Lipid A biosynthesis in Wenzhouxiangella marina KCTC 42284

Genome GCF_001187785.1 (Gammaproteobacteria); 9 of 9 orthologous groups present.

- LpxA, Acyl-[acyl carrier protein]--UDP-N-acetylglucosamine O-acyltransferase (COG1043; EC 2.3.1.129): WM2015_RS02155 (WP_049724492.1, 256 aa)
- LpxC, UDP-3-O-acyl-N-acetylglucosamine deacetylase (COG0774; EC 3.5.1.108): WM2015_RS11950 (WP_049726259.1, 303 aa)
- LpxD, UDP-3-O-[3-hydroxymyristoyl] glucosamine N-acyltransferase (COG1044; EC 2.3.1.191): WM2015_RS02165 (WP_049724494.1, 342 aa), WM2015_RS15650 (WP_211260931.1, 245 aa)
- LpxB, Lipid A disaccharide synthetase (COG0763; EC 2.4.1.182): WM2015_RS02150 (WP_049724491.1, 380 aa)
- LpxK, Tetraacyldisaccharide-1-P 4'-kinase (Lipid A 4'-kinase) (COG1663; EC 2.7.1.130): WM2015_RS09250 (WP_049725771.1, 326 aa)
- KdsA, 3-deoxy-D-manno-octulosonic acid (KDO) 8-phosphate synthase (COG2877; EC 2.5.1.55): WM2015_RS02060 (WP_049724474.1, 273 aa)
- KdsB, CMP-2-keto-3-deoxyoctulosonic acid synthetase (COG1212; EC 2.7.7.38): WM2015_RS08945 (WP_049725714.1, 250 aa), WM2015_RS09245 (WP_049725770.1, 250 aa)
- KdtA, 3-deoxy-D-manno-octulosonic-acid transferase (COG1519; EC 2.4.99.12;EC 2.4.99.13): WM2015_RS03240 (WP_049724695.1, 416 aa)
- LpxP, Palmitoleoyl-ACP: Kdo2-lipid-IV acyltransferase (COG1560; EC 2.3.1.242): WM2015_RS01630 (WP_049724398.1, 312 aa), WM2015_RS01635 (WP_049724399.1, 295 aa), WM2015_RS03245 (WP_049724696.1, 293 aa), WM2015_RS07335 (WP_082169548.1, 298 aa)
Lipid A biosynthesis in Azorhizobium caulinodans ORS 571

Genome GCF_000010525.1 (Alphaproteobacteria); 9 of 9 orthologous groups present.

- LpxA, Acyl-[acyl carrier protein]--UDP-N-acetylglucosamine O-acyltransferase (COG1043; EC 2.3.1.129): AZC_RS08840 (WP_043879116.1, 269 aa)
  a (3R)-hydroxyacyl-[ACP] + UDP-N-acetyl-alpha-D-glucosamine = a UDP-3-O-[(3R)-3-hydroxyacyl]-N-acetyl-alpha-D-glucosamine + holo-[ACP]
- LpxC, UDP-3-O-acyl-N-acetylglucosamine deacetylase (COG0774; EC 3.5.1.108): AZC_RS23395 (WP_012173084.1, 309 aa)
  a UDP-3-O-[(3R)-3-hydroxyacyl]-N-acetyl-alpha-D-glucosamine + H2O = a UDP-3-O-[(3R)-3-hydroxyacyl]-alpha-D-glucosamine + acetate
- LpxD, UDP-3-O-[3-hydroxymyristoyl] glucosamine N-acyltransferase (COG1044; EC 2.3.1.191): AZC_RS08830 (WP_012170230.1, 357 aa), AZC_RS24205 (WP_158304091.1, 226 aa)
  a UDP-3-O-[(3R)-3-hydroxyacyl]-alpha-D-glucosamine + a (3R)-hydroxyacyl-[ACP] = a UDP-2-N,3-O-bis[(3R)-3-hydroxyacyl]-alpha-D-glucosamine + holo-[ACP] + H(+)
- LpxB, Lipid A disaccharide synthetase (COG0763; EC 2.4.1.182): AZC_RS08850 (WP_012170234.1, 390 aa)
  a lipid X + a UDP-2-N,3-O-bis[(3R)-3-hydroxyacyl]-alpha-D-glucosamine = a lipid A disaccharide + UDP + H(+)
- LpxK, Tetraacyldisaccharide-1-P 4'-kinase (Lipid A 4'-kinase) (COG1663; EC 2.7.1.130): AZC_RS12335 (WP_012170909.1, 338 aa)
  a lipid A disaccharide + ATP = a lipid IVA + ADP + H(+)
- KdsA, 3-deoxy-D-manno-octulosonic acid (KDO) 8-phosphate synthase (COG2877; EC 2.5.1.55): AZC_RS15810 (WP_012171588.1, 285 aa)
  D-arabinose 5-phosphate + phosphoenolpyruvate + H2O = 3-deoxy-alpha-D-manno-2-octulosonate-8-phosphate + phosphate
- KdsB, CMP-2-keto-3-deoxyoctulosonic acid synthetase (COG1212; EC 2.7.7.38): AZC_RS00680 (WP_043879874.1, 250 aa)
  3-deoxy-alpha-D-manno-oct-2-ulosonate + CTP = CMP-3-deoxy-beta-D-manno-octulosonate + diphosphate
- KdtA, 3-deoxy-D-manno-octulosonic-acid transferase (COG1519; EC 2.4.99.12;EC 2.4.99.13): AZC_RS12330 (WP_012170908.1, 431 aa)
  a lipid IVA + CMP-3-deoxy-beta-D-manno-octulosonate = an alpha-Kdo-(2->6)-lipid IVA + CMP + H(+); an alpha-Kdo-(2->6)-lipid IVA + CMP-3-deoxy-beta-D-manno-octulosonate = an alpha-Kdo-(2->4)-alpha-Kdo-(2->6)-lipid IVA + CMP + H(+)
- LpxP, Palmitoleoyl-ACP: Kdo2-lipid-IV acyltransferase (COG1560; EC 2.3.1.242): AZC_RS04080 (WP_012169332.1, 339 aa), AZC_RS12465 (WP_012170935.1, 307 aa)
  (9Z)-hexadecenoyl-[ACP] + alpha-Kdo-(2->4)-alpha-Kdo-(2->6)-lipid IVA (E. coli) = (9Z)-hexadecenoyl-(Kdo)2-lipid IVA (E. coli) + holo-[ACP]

WORK REQUIRED:
Wherever a line of the entries holds the string "biosynthesis", copy that line.

SOLVED EXERCISE:
Lipid A biosynthesis in Wenzhouxiangella marina KCTC 42284
Lipid A biosynthesis in Azorhizobium caulinodans ORS 571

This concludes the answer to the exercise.